A PRIVATE ACCOUNT TO SETTLE
THE ship's boat was bound into the bay, probably to lie there for daybreak, and Jack Cockrell rushed down to the beach where he set up such a frantic hullabaloo that the sailors ceased singing and held their breath and their oars suspended. They had come to look for Bill Saxby and Trimble Rogers, but this was a strange voice. It was so odd a circumstance that several of them hailed the shore with questions loud and perplexed.
"Master John Cockrell, at your service," came back the reply. "Captain Bonnet knows me. I am the lad that clouted a six-foot pirate of yours for being saucy to a maid in Charles Town."
This aroused a roar of laughter and there were gusty shouts of:
"Here's that same Will Brant in the boat with us.
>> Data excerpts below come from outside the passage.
## Gluconeogenesis, oxaloacetate => fructose-6P (module M00003, complete in this genome)
(1) Oxaloacetate <=> Phosphoenolpyruvate. ATP + Oxaloacetate <=> ADP + Phosphoenolpyruvate + CO2 (R00341, EC 4.1.1.49). Catalysed by phosphoenolpyruvate carboxykinase (ATP): HU773_002080.
(2) Phosphoenolpyruvate <=> 2-Phospho-D-glycerate. 2-Phospho-D-glycerate <=> Phosphoenolpyruvate + H2O (R00658, EC 4.2.1.11). Catalysed by enolase 1/2/3: eno (HU773_006795).
(3) 2-Phospho-D-glycerate <=> 3-Phospho-D-glycerate (R01518, EC 5.4.2.12). Catalysed by 2,3-bisphosphoglycerate-independent phosphoglycerate mutase: gpmI (HU773_002395).
(4) 3-Phospho-D-glycerate <=> 3-Phospho-D-glyceroyl phosphate. ATP + 3-Phospho-D-glycerate <=> ADP + 3-Phospho-D-glyceroyl phosphate (R01512, EC 2.7.2.3). Catalysed by phosphoglycerate kinase: HU773_026070.
(5) 3-Phospho-D-glyceroyl phosphate <=> D-Glyceraldehyde 3-phosphate. D-Glyceraldehyde 3-phosphate + Orthophosphate + NAD+ <=> 3-Phospho-D-glyceroyl phosphate + NADH + H+ (R01061, EC 1.2.1.12). Catalysed by glyceraldehyde 3-phosphate dehydrogenase (phosphorylating): HU773_019545, gap (HU773_021805).
(6) D-Glyceraldehyde 3-phosphate <=> Glycerone phosphate (R01015, EC 5.3.1.1). Catalysed by triosephosphate isomerase (TIM): tpiA (HU773_004650).
(7) Glycerone phosphate + D-Glyceraldehyde 3-phosphate <=> D-Fructose 1,6-bisphosphate. D-Fructose 1,6-bisphosphate <=> Glycerone phosphate + D-Glyceraldehyde 3-phosphate (R01068, EC 4.1.2.13). Catalysed by fructose-bisphosphate aldolase, class II: fba (HU773_026055).
(8) D-Fructose 1,6-bisphosphate <=> D-Fructose 6-phosphate. D-Fructose 1,6-bisphosphate + H2O <=> D-Fructose 6-phosphate + Orthophosphate (R00762, EC 3.1.3.11). Catalysed by fructose-1,6-bisphosphatase I: HU773_002470.

## Benzoate degradation, benzoate => catechol / methylbenzoate => methylcatechol (module M00551, complete in this genome)
(1) Benzoate <=> (1R,6S)-1,6-Dihydroxycyclohexa-2,4-diene-1-carboxylate. Benzoate + NADH + H+ + Oxygen <=> (1R,6S)-1,6-Dihydroxycyclohexa-2,4-diene-1-carboxylate + NAD+ (R05621, EC 1.14.12.10). Catalysed by benzoate/toluate 1,2-dioxygenase subunit alpha: HU773_013505; benzoate/toluate 1,2-dioxygenase subunit beta: benB (HU773_013510); benzoate/toluate 1,2-dioxygenase reductase component: HU773_013515.
(2) (1R,6S)-1,6-Dihydroxycyclohexa-2,4-diene-1-carboxylate <=> Catechol. (1R,6S)-1,6-Dihydroxycyclohexa-2,4-diene-1-carboxylate + NAD+ <=> Catechol + NADH + CO2 + H+ (R00813, EC 1.3.1.25). Catalysed by dihydroxycyclohexadiene carboxylate dehydrogenase: HU773_013520.
(3) New starting compound: Toluate <=> cis-1,2-Dihydroxy-4-methylcyclohexa-3,5-diene-1-carboxylate. Toluate + Oxygen + NADH + H+ <=> cis-1,2-Dihydroxy-4-methylcyclohexa-3,5-diene-1-carboxylate + NAD+ (R05290, EC 1.14.12.-). Catalysed by benzoate/toluate 1,2-dioxygenase subunit alpha: HU773_013505; benzoate/toluate 1,2-dioxygenase subunit beta: benB; benzoate/toluate 1,2-dioxygenase reductase component: HU773_013515.
(4) cis-1,2-Dihydroxy-4-methylcyclohexa-3,5-diene-1-carboxylate <=> 4-Methylcatechol. cis-1,2-Dihydroxy-4-methylcyclohexa-3,5-diene-1-carboxylate + NAD+ <=> 4-Methylcatechol + CO2 + NADH + H+ (R05292, EC 1.3.1.67). Catalysed by dihydroxycyclohexadiene carboxylate dehydrogenase: HU773_013520.
(5) New starting compound: o-Toluate <=> 1,2-Dihydroxy-6-methylcyclohexa-3,5-dienecarboxylate. o-Toluate + Oxygen + NADH + H+ <=> 1,2-Dihydroxy-6-methylcyclohexa-3,5-dienecarboxylate + NAD+ (R05428, EC 1.14.12.-). Catalysed by benzoate/toluate 1,2-dioxygenase subunit alpha: HU773_013505; benzoate/toluate 1,2-dioxygenase subunit beta: benB; benzoate/toluate 1,2-dioxygenase reductase component: HU773_013515.
(6) 1,2-Dihydroxy-6-methylcyclohexa-3,5-dienecarboxylate <=> 2,3-Dihydroxytoluene. 1,2-Dihydroxy-6-methylcyclohexa-3,5-dienecarboxylate + NAD+ <=> 2,3-Dihydroxytoluene + NADH + CO2 + H+ (R05314, EC 1.3.1.68). Catalysed by dihydroxycyclohexadiene carboxylate dehydrogenase: HU773_013520.
(7) New starting compound: m-Methylbenzoate <=> 1,6-Dihydroxy-5-methylcyclohexa-2,4-dienecarboxylate. m-Methylbenzoate + NADH + Oxygen + H+ <=> 1,6-Dihydroxy-5-methylcyclohexa-2,4-dienecarboxylate + NAD+ (R05665, EC 1.14.12.-). Catalysed by benzoate/toluate 1,2-dioxygenase subunit alpha: HU773_013505; benzoate/toluate 1,2-dioxygenase subunit beta: benB; benzoate/toluate 1,2-dioxygenase reductase component: HU773_013515.
(8) 1,6-Dihydroxy-5-methylcyclohexa-2,4-dienecarboxylate <=> 2,3-Dihydroxytoluene. 1,6-Dihydroxy-5-methylcyclohexa-2,4-dienecarboxylate + NAD+ <=> 2,3-Dihydroxytoluene + CO2 + NADH + H+ (R05309, EC 1.3.1.-). Catalysed by dihydroxycyclohexadiene carboxylate dehydrogenase: HU773_013520.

He shakes in his boots at the sound of ye."
"What's the game, lad? Have ye taken a ship of your own to scour the Main?"
Jack ignored this good-natured badinage and, in dignified accents, told them to come ashore and take him off to the Royal James. In this company he had a reputation to live up to as a man of parts and valor. They let the boat ground on the smooth sand and one of them lighted a torch of pitch-pine splinters. The fine young gentleman who had strolled arm-in-arm with Stede Bonnet to the tavern green was a ragged scarecrow and bedaubed with red clay and black mud. This aroused their sympathy before he told them of his escape from the Revenge and his adventures with Bill Saxby and the crippled buccaneer. In their turn they explained how Captain Bonnet had sent them down the river to await the return of the two men who were now stranded in the wilderness two days' march distant.
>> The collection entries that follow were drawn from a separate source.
One subsystem of AGORA2 Escherichia coli 2762100, a genome-scale metabolic model of Escherichia coli 2762100, version 2.01: 1153 reactions (part 5 of 6).

771. Menaquinone 7 secretion, periplasmatic
   Menaquinone 7 [cytosol] -> Menaquinone 7 [periplasm]

772. Menaquinone 7 diffusion extracellular to periplasm
   Menaquinone 7 [extracellular space] <-> Menaquinone 7 [periplasm]

773. Morphine 3-Glucuronide diffusion extracellular to periplasm
   Morphine 3-Glucuronide [extracellular space] <-> Morphine 3-Glucuronide [periplasm]

774. Glucuronate transport in via proton symport Morphine 3-Glucuronide, periplasmatic
   proton [periplasm] + Morphine 3-Glucuronide [periplasm] -> proton [cytosol] + Morphine 3-Glucuronide [cytosol]

775. Morphine 6-Glucuronide diffusion extracellular to periplasm
   Morphine 6-Glucuronide [extracellular space] <-> Morphine 6-Glucuronide [periplasm]

776. Glucuronate transport in via proton symport Morphine 6-Glucuronide, periplasmatic
   proton [periplasm] + Morphine 6-Glucuronide [periplasm] -> proton [cytosol] + Morphine 6-Glucuronide [cytosol]

777. beta-glucuronidase reaction product export Morphine, periplasmatic
   Morphine [cytosol] -> Morphine [periplasm]

778. Morphine diffusion extracellular to periplasm
   Morphine [extracellular space] <-> Morphine [periplasm]

779. methanesulfonate diffusion extracellular to periplasm
   methanesulfonate [extracellular space] <-> methanesulfonate [periplasm]

780. methanesulfonate transport via ABC system (periplasm), periplasmatic
   ATP [cytosol] + Water [cytosol] + methanesulfonate [periplasm] -> ADP [cytosol] + proton [cytosol] + methanesulfonate [cytosol] + hydrogenphosphate [cytosol]

781. Transport of Thf, Extracellular , periplasmatic
   5-Methyltetrahydrofolate [cytosol] -> 5-Methyltetrahydrofolate [periplasm]

782. Metronidazole Beta-D-Glucuronide diffusion extracellular to periplasm
   Metronidazole Beta-D-Glucuronide [extracellular space] <-> Metronidazole Beta-D-Glucuronide [periplasm]

783. Glucuronate transport in via proton symport Metronidazole Beta-D-Glucuronide, periplasmatic
   proton [periplasm] + Metronidazole Beta-D-Glucuronide [periplasm] -> proton [cytosol] + Metronidazole Beta-D-Glucuronide [cytosol]

784. beta-glucuronidase reaction product export Metronidazole, periplasmatic
   Metronidazole [cytosol] -> Metronidazole [periplasm]

785. Metronidazole diffusion extracellular to periplasm
   Metronidazole [extracellular space] <-> Metronidazole [periplasm]

786. Sodium diffusion extracellular to periplasm
   Sodium [extracellular space] <-> Sodium [periplasm]

787. Nicotinic acid transport by proton symport reversible, periplasmatic
   proton [cytosol] + Nicotinate [cytosol] <-> proton [periplasm] + Nicotinate [periplasm]

788. Nicotinate diffusion extracellular to periplasm
   Nicotinate [extracellular space] <-> Nicotinate [periplasm]

789. Sodium Proton Antiporter (H:Na Is 1:1), periplasmatic
   proton [periplasm] + Sodium [cytosol] <-> proton [cytosol] + Sodium [periplasm]

790. Nicotinamide transport by proton symport reversible, periplasmatic
   proton [cytosol] + Nicotinamide [cytosol] <-> proton [periplasm] + Nicotinamide [periplasm]

791. Nicotinamide diffusion extracellular to periplasm
   Nicotinamide [extracellular space] <-> Nicotinamide [periplasm]

792. Nitrosochloramphenicol diffusion extracellular to periplasm
   Nitrosochloramphenicol [extracellular space] <-> Nitrosochloramphenicol [periplasm]

793. Transport of Ammonium ion, periplasmatic
   Ammonium [periplasm] <-> Ammonium [cytosol]

794. Ammonium diffusion extracellular to periplasm
   Ammonium [extracellular space] <-> Ammonium [periplasm]

795. NMN diffusion extracellular to periplasm
   NMN [extracellular space] <-> NMN [periplasm]

796. NMN permease, periplasmatic
   NMN [periplasm] -> NMN [cytosol]

797. Nitrite diffusion extracellular to periplasm
   Nitrite [extracellular space] <-> Nitrite [periplasm]

798. nitrite transport in via proton symport, irreversible, periplasmatic
   proton [periplasm] + Nitrite [periplasm] -> proton [cytosol] + Nitrite [cytosol]

799. nitrate transport in via nitrite antiport, periplasmatic
   Nitrite [cytosol] + Nitrate [periplasm] -> Nitrite [periplasm] + Nitrate [cytosol]

800. Nitrate diffusion extracellular to periplasm
   Nitrate [extracellular space] <-> Nitrate [periplasm]

801. nitrate transport via ABC system, periplasmatic, EC 3.6.3.26
   ATP [cytosol] + Water [cytosol] + Nitrate [periplasm] -> ADP [cytosol] + proton [cytosol] + Nitrate [cytosol] + hydrogenphosphate [cytosol]

802. nitrate transport in via proton symport, periplasmatic
   proton [periplasm] + Nitrate [periplasm] -> proton [cytosol] + Nitrate [cytosol]

803. Nisoldipine (M5) Glucuronide diffusion extracellular to periplasm
   Nisoldipine (M5) Glucuronide [extracellular space] <-> Nisoldipine (M5) Glucuronide [periplasm]

804. Glucuronate transport in via proton symport Nisoldipine (M5) Glucuronide, periplasmatic
   proton [periplasm] + Nisoldipine (M5) Glucuronide [periplasm] -> proton [cytosol] + Nisoldipine (M5) Glucuronide [cytosol]

805. beta-glucuronidase reaction product export Nisoldipine (M5), periplasmatic
   Nisoldipine (M5) [cytosol] -> Nisoldipine (M5) [periplasm]

806. Nisoldipine (M5) diffusion extracellular to periplasm
   Nisoldipine (M5) [extracellular space] <-> Nisoldipine (M5) [periplasm]

807. Norverapamil Glucuronide diffusion extracellular to periplasm
   Norverapamil Glucuronide [extracellular space] <-> Norverapamil Glucuronide [periplasm]

808. Glucuronate transport in via proton symport Norverapamil Glucuronide, periplasmatic
   proton [periplasm] + Norverapamil Glucuronide [periplasm] -> proton [cytosol] + Norverapamil Glucuronide [cytosol]

809. Norverapamil diffusion extracellular to periplasm
   Norverapamil [extracellular space] <-> Norverapamil [periplasm]

810. Nitrazepam, Benzalin, Neozepam diffusion extracellular to periplasm
   Nitrazepam, Benzalin, Neozepam [extracellular space] <-> Nitrazepam, Benzalin, Neozepam [periplasm]

811. N-Hydroxylated Phenacetin Glucuronide diffusion extracellular to periplasm
   N-Hydroxylated Phenacetin Glucuronide [extracellular space] <-> N-Hydroxylated Phenacetin Glucuronide [periplasm]

812. Glucuronate transport in via proton symport N-Hydroxylated Phenacetin Glucuronide, periplasmatic
   N-Hydroxylated Phenacetin Glucuronide [periplasm] + proton [periplasm] -> N-Hydroxylated Phenacetin Glucuronide [cytosol] + proton [cytosol]

813. beta-glucuronidase reaction product export N-Hydroxylated Phenacetin, periplasmatic
   N-Hydroxylated Phenacetin [cytosol] -> N-Hydroxylated Phenacetin [periplasm]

"And why did your captain shift the brig from her anchorage off the island?" asked Jack.
This amused the boat's crew who nudged each other and were evasive until the master's mate who was in charge went far enough to say:
"A sloop came in from the Pamlico River. Our ship sought a snugger harbor, d'ye see? There was some private business. We loaded the sloop with hogshead of sugar, and bolts of damask, and silver ingots. His Excellency, Governor Eden, of the North Carolina Province, turns an honest penny now and then."
"The Governor of this Province is a partner in piracy?" cried Jack.
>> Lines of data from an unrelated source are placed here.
51. 10-methyl-trans-undec-2-enoyl-ACPNAD+ oxidoreductase (A-specific), EC 1.3.1.9
   10-methyl-trans-undec-2-enoyl-ACP + proton + Nicotinamide adenine dinucleotide - reduced => 10-methyl-undecanoyl-ACP + Nicotinamide adenine dinucleotide  (cytosol)
   Genes: HMPREF9615_RS09215
   MetaNetX MNXR27722

52. 10-methyl-undecanoyl-ACPmalonyl-[acyl-carrier-protein] C-acyltransferase (decarboxylating), EC 2.3.1.41
   10-methyl-undecanoyl-ACP + proton + Malonyl-[acyl-carrier protein] => 12-methyl-3-oxo-tridecanoyl-ACP + acyl carrier protein + Carbon dioxide  (cytosol)
   Genes: HMPREF9615_RS02480 and HMPREF9615_RS02470
   MetaNetX MNXR47572

53. 12-methyl-3-oxo-tridecanoyl-ACPNADP+ oxidoreductase, EC 1.1.1.100
   12-methyl-3-oxo-tridecanoyl-ACP + proton + Nicotinamide adenine dinucleotide phosphate - reduced <=> 12-methyl-3-hydroxy-tridecanoyl-ACP + Nicotinamide adenine dinucleotide phosphate  (cytosol)
   Genes: HMPREF9615_RS09220 or HMPREF9615_RS08270 or HMPREF9615_RS06470
   MetaNetX MNXR27700

54. 12-methyl-trans-tridec-2-enoyl-ACPNAD+ oxidoreductase (A-specific), EC 1.3.1.9
   12-methyl-trans-tridec-2-enoyl-ACP + proton + Nicotinamide adenine dinucleotide - reduced => 12-methyl-tridecanoyl-ACP + Nicotinamide adenine dinucleotide  (cytosol)
   Genes: HMPREF9615_RS09215
   MetaNetX MNXR27723

55. 12-methyl-tridecanoyl-ACPmalonyl-[acyl-carrier-protein] C-acyltransferase (decarboxylating), EC 2.3.1.41
   12-methyl-tridecanoyl-ACP + proton + Malonyl-[acyl-carrier protein] => 14-methyl-3-oxo-pentadecanoyl-ACP + acyl carrier protein + Carbon dioxide  (cytosol)
   Genes: HMPREF9615_RS02470 and HMPREF9615_RS02480
   MetaNetX MNXR47573

56. 14-methyl-3-oxo-pentadecanoyl-ACPNADP+ oxidoreductase, EC 1.1.1.100
   14-methyl-3-oxo-pentadecanoyl-ACP + proton + Nicotinamide adenine dinucleotide phosphate - reduced <=> 14-methyl-3-hydroxy-pentadecanoyl-ACP + Nicotinamide adenine dinucleotide phosphate  (cytosol)
   Genes: HMPREF9615_RS08270 or HMPREF9615_RS09220 or HMPREF9615_RS06470
   MetaNetX MNXR27704

57. 14-methyl-trans-pentadec-2-enoyl-ACPNAD+ oxidoreductase (A-specific), EC 1.3.1.9
   14-methyl-trans-pentadec-2-enoyl-ACP + proton + Nicotinamide adenine dinucleotide - reduced => 14-methyl-pentadecanoyl-ACP + Nicotinamide adenine dinucleotide  (cytosol)
   Genes: HMPREF9615_RS09215
   MetaNetX MNXR27724

58. 4-methyl-trans-pent-2-enoyl-ACPNAD+ oxidoreductase (A-specific), EC 1.3.1.9
   4-methyl-trans-pent-2-enoyl-ACP + proton + Nicotinamide adenine dinucleotide - reduced => 4-methyl-pentanoyl-ACP + Nicotinamide adenine dinucleotide  (cytosol)
   Genes: HMPREF9615_RS09215
   MetaNetX MNXR27719

59. 4-methyl-pentanoyl-ACPmalonyl-[acyl-carrier-protein] C-acyltransferase (decarboxylating), EC 2.3.1.41
   4-methyl-pentanoyl-ACP + proton + Malonyl-[acyl-carrier protein] => 6-methyl-3-oxo-heptanoyl-ACP + acyl carrier protein + Carbon dioxide  (cytosol)
   Genes: HMPREF9615_RS02470 and HMPREF9615_RS02480
   MetaNetX MNXR47569

60. 6-methyl-3-oxo-heptanoyl-ACPNADP+ oxidoreductase, EC 1.1.1.100
   6-methyl-3-oxo-heptanoyl-ACP + proton + Nicotinamide adenine dinucleotide phosphate - reduced <=> 6-methyl-3-hydroxy-heptanoyl-ACP + Nicotinamide adenine dinucleotide phosphate  (cytosol)
   Genes: HMPREF9615_RS08270 or HMPREF9615_RS09220 or HMPREF9615_RS06470
   MetaNetX MNXR27688

61. 6-methyl-trans-hept-2-enoyl-ACPNAD+ oxidoreductase (A-specific), EC 1.3.1.9
   6-methyl-trans-hept-2-enoyl-ACP + proton + Nicotinamide adenine dinucleotide - reduced => 6-methyl-heptanoyl-ACP + Nicotinamide adenine dinucleotide  (cytosol)
   Genes: HMPREF9615_RS09215
   MetaNetX MNXR27720

62. 6-methyl-heptanoyl-ACPmalonyl-[acyl-carrier-protein] C-acyltransferase (decarboxylating), EC 2.3.1.41
   6-methyl-heptanoyl-ACP + proton + Malonyl-[acyl-carrier protein] => 8-methyl-3-oxo-nonanoyl-ACP + acyl carrier protein + Carbon dioxide  (cytosol)
   Genes: HMPREF9615_RS02470 and HMPREF9615_RS02480
   MetaNetX MNXR47570

63. 8-methyl-3-oxo-nonanoyl-ACPNADP+ oxidoreductase, EC 1.1.1.100
   8-methyl-3-oxo-nonanoyl-ACP + proton + Nicotinamide adenine dinucleotide phosphate - reduced <=> 8-methyl-3-hydroxy-nonanoyl-ACP + Nicotinamide adenine dinucleotide phosphate  (cytosol)
   Genes: HMPREF9615_RS08270 or HMPREF9615_RS09220 or HMPREF9615_RS06470
   MetaNetX MNXR27692

64. 8-methyl-trans-non-2-enoyl-ACPNAD+ oxidoreductase (A-specific), EC 1.3.1.9
   8-methyl-trans-non-2-enoyl-ACP + proton + Nicotinamide adenine dinucleotide - reduced => 8-methyl-nonanoyl-ACP + Nicotinamide adenine dinucleotide  (cytosol)
   Genes: HMPREF9615_RS09215
   MetaNetX MNXR27721

65. 8-methyl-nonanoyl-ACPmalonyl-[acyl-carrier-protein] C-acyltransferase (decarboxylating), EC 2.3.1.41
   8-methyl-nonanoyl-ACP + proton + Malonyl-[acyl-carrier protein] => 10-methyl-3-oxo-undecanoyl-ACP + acyl carrier protein + Carbon dioxide  (cytosol)
   Genes: HMPREF9615_RS02470 and HMPREF9615_RS02480
   MetaNetX MNXR47571

66. 10-methyl-3-oxo-undecanoyl-ACPNADP+ oxidoreductase, EC 1.1.1.100
   10-methyl-3-oxo-undecanoyl-ACP + proton + Nicotinamide adenine dinucleotide phosphate - reduced <=> 10-methyl-3-hydroxy-undecanoyl-ACP + Nicotinamide adenine dinucleotide phosphate  (cytosol)
   Genes: HMPREF9615_RS06470 or HMPREF9615_RS08270 or HMPREF9615_RS09220
   MetaNetX MNXR27696

67. 3-hydroxyacyl-CoA dehydratase (3-hydroxybutanoyl-CoA), EC 4.2.1.17
   (S)-3-hydroxybutanoyl-CoA(4-) <=> crotonoyl-CoA(4-) + Water  (cytosol)
   Genes: WP_002515985.1
   MetaNetX MNXR1863

68. 3-hydroxyacyl-CoA dehydratase (3-hydroxyisobutyryl-CoA), EC 4.2.1.17
   2-Methylprop-2-enoyl-CoA + Water => (S)-3-Hydroxyisobutyryl-CoA  (cytosol)
   Genes: WP_002515985.1
   MetaNetX MNXR32870

69. 3-hydroxyacyl-CoA dehydratase (3-hydroxyoctanoyl-CoA), EC 4.2.1.17
   (S)-3-Hydroxyoctanoyl-CoA <=> Water + trans-Oct-2-enoyl-CoA  (cytosol)
   Genes: WP_002515985.1
   MetaNetX MNXR1867

70. 3-hydroxyacyl-CoA dehydratase (3-hydroxydecanoyl-CoA), EC 4.2.1.17
   (S)-3-Hydroxydecanoyl-CoA <=> trans-Dec-2-enoyl-CoA + Water  (cytosol)
   Genes: WP_002515985.1
   MetaNetX MNXR1868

"Brawl it not so loud, nor spill it to Cap'n Bonnet," cautioned the master's mate. "I confide this much to stave off your foolish questions when ye board the ship."
There was no reason to tarry in the bay and the boat pulled out to follow the course of the river and return in haste to the brig Royal James in her more secluded harbor. The news that Blackbeard was at his old rendezvous within easy sail to the southward eclipsed all other topics. And when it was learned that he had lost the two sloops of his squadron, there was fierce delight. Although the Revenge was a larger vessel and more heavily manned and gunned, they were hilariously confident of victory. It was a burning grudge and a private quarrel, and fuel was added to the flame by the tidings that a score or more of seamen had been mercilessly marooned to perish because of their suspected preference for Captain Stede Bonnet.
When Jack Cockrell caught sight of the shapely brig as she loomed in the morning haze, it seemed as though years had passed since he had enviously watched her pass out over the Charles Town bar. Presently he spied the soldierly captain on the quarter-deck, his spare figure all taut and erect, his chin clean-shaven, his queue powdered, his apparel fresh and in good taste. A ship is like her master and the watch was sluicing down decks or setting up the rigging which had slackened with the heavy dew. Jack felt ashamed to let himself be seen. This was no place for a ragamuffin.
Captain Bonnet strode to the gangway and stared down at this bit of human flotsam. He was quick to recognize his boyish friend and admirer and ordered the men to lower a boatswain's chair and lift Master Cockrell aboard. Jack was, indeed, so stiffened and sore and weary that he had been wondering how he could climb the side of a ship.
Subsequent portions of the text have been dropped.